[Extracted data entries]
- [[Chlorpyrifos co-treated with decamethrin co-treated with the compound co-treated with Glyphosate] results in decreased susceptibility to Cisplatin] which results in increased expression of ABCG2 protein (PMID 32800223)
- [[Chlorpyrifos co-treated with decamethrin co-treated with the compound co-treated with Glyphosate] results in decreased susceptibility to Fluorouracil] which results in increased expression of ABCG2 mRNA (PMID 32800223)
- [[Chlorpyrifos co-treated with decamethrin co-treated with the compound co-treated with Glyphosate] results in decreased susceptibility to Fluorouracil] which results in increased expression of ABCG2 protein (PMID 32800223)
- [[Chlorpyrifos co-treated with decamethrin co-treated with the compound co-treated with Glyphosate] results in decreased susceptibility to Temozolomide] which results in increased expression of ABCG2 mRNA (PMID 32800223)
- [[Chlorpyrifos co-treated with decamethrin co-treated with the compound co-treated with Glyphosate] results in decreased susceptibility to Temozolomide] which results in increased expression of ABCG2 protein (PMID 32800223)
- [[Chlorpyrifos co-treated with decamethrin co-treated with the compound co-treated with Glyphosate] results in decreased susceptibility to Cisplatin] which results in decreased expression of BAX mRNA (PMID 32800223)
- [[Chlorpyrifos co-treated with decamethrin co-treated with the compound co-treated with Glyphosate] results in decreased susceptibility to Cisplatin] which results in decreased expression of BAX protein (PMID 32800223)
- [[Chlorpyrifos co-treated with decamethrin co-treated with the compound co-treated with Glyphosate] results in decreased susceptibility to Fluorouracil] which results in decreased expression of BAX mRNA (PMID 32800223)
- [[Chlorpyrifos co-treated with decamethrin co-treated with the compound co-treated with Glyphosate] results in decreased susceptibility to Fluorouracil] which results in decreased expression of BAX protein (PMID 32800223)
- [[Chlorpyrifos co-treated with decamethrin co-treated with the compound co-treated with Glyphosate] results in decreased susceptibility to Temozolomide] which results in decreased expression of BAX mRNA (PMID 32800223)
- [[Chlorpyrifos co-treated with decamethrin co-treated with the compound co-treated with Glyphosate] results in decreased susceptibility to Temozolomide] which results in decreased expression of BAX protein (PMID 32800223)
- [[Chlorpyrifos co-treated with decamethrin co-treated with the compound co-treated with Glyphosate] results in decreased susceptibility to Cisplatin] which results in decreased expression of BBC3 mRNA (PMID 32800223)
- [[Chlorpyrifos co-treated with decamethrin co-treated with the compound co-treated with Glyphosate] results in decreased susceptibility to Fluorouracil] which results in decreased expression of BBC3 mRNA (PMID 32800223)
- [[Chlorpyrifos co-treated with decamethrin co-treated with the compound co-treated with Glyphosate] results in decreased susceptibility to Temozolomide] which results in decreased expression of BBC3 mRNA (PMID 32800223)
- [[Chlorpyrifos co-treated with decamethrin co-treated with the compound co-treated with Glyphosate] results in decreased susceptibility to Cisplatin] which results in increased expression of BCL2 mRNA (PMID 32800223)
- [[Chlorpyrifos co-treated with decamethrin co-treated with the compound co-treated with Glyphosate] results in decreased susceptibility to Cisplatin] which results in increased expression of BCL2 protein (PMID 32800223)
- [[Chlorpyrifos co-treated with decamethrin co-treated with the compound co-treated with Glyphosate] results in decreased susceptibility to Fluorouracil] which results in increased expression of BCL2 mRNA (PMID 32800223)
- [[Chlorpyrifos co-treated with decamethrin co-treated with the compound co-treated with Glyphosate] results in decreased susceptibility to Fluorouracil] which results in increased expression of BCL2 protein (PMID 32800223)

> [Task goal]
What is needed here is every record above, repeated exactly.

> [Problem solution]
- [[Chlorpyrifos co-treated with decamethrin co-treated with the compound co-treated with Glyphosate] results in decreased susceptibility to Cisplatin] which results in increased expression of ABCG2 protein (PMID 32800223)
- [[Chlorpyrifos co-treated with decamethrin co-treated with the compound co-treated with Glyphosate] results in decreased susceptibility to Fluorouracil] which results in increased expression of ABCG2 mRNA (PMID 32800223)
- [[Chlorpyrifos co-treated with decamethrin co-treated with the compound co-treated with Glyphosate] results in decreased susceptibility to Fluorouracil] which results in increased expression of ABCG2 protein (PMID 32800223)
- [[Chlorpyrifos co-treated with decamethrin co-treated with the compound co-treated with Glyphosate] results in decreased susceptibility to Temozolomide] which results in increased expression of ABCG2 mRNA (PMID 32800223)
- [[Chlorpyrifos co-treated with decamethrin co-treated with the compound co-treated with Glyphosate] results in decreased susceptibility to Temozolomide] which results in increased expression of ABCG2 protein (PMID 32800223)
- [[Chlorpyrifos co-treated with decamethrin co-treated with the compound co-treated with Glyphosate] results in decreased susceptibility to Cisplatin] which results in decreased expression of BAX mRNA (PMID 32800223)
- [[Chlorpyrifos co-treated with decamethrin co-treated with the compound co-treated with Glyphosate] results in decreased susceptibility to Cisplatin] which results in decreased expression of BAX protein (PMID 32800223)
- [[Chlorpyrifos co-treated with decamethrin co-treated with the compound co-treated with Glyphosate] results in decreased susceptibility to Fluorouracil] which results in decreased expression of BAX mRNA (PMID 32800223)
- [[Chlorpyrifos co-treated with decamethrin co-treated with the compound co-treated with Glyphosate] results in decreased susceptibility to Fluorouracil] which results in decreased expression of BAX protein (PMID 32800223)
- [[Chlorpyrifos co-treated with decamethrin co-treated with the compound co-treated with Glyphosate] results in decreased susceptibility to Temozolomide] which results in decreased expression of BAX mRNA (PMID 32800223)
- [[Chlorpyrifos co-treated with decamethrin co-treated with the compound co-treated with Glyphosate] results in decreased susceptibility to Temozolomide] which results in decreased expression of BAX protein (PMID 32800223)
- [[Chlorpyrifos co-treated with decamethrin co-treated with the compound co-treated with Glyphosate] results in decreased susceptibility to Cisplatin] which results in decreased expression of BBC3 mRNA (PMID 32800223)
- [[Chlorpyrifos co-treated with decamethrin co-treated with the compound co-treated with Glyphosate] results in decreased susceptibility to Fluorouracil] which results in decreased expression of BBC3 mRNA (PMID 32800223)
- [[Chlorpyrifos co-treated with decamethrin co-treated with the compound co-treated with Glyphosate] results in decreased susceptibility to Temozolomide] which results in decreased expression of BBC3 mRNA (PMID 32800223)
- [[Chlorpyrifos co-treated with decamethrin co-treated with the compound co-treated with Glyphosate] results in decreased susceptibility to Cisplatin] which results in increased expression of BCL2 mRNA (PMID 32800223)
- [[Chlorpyrifos co-treated with decamethrin co-treated with the compound co-treated with Glyphosate] results in decreased susceptibility to Cisplatin] which results in increased expression of BCL2 protein (PMID 32800223)
- [[Chlorpyrifos co-treated with decamethrin co-treated with the compound co-treated with Glyphosate] results in decreased susceptibility to Fluorouracil] which results in increased expression of BCL2 mRNA (PMID 32800223)
- [[Chlorpyrifos co-treated with decamethrin co-treated with the compound co-treated with Glyphosate] results in decreased susceptibility to Fluorouracil] which results in increased expression of BCL2 protein (PMID 32800223)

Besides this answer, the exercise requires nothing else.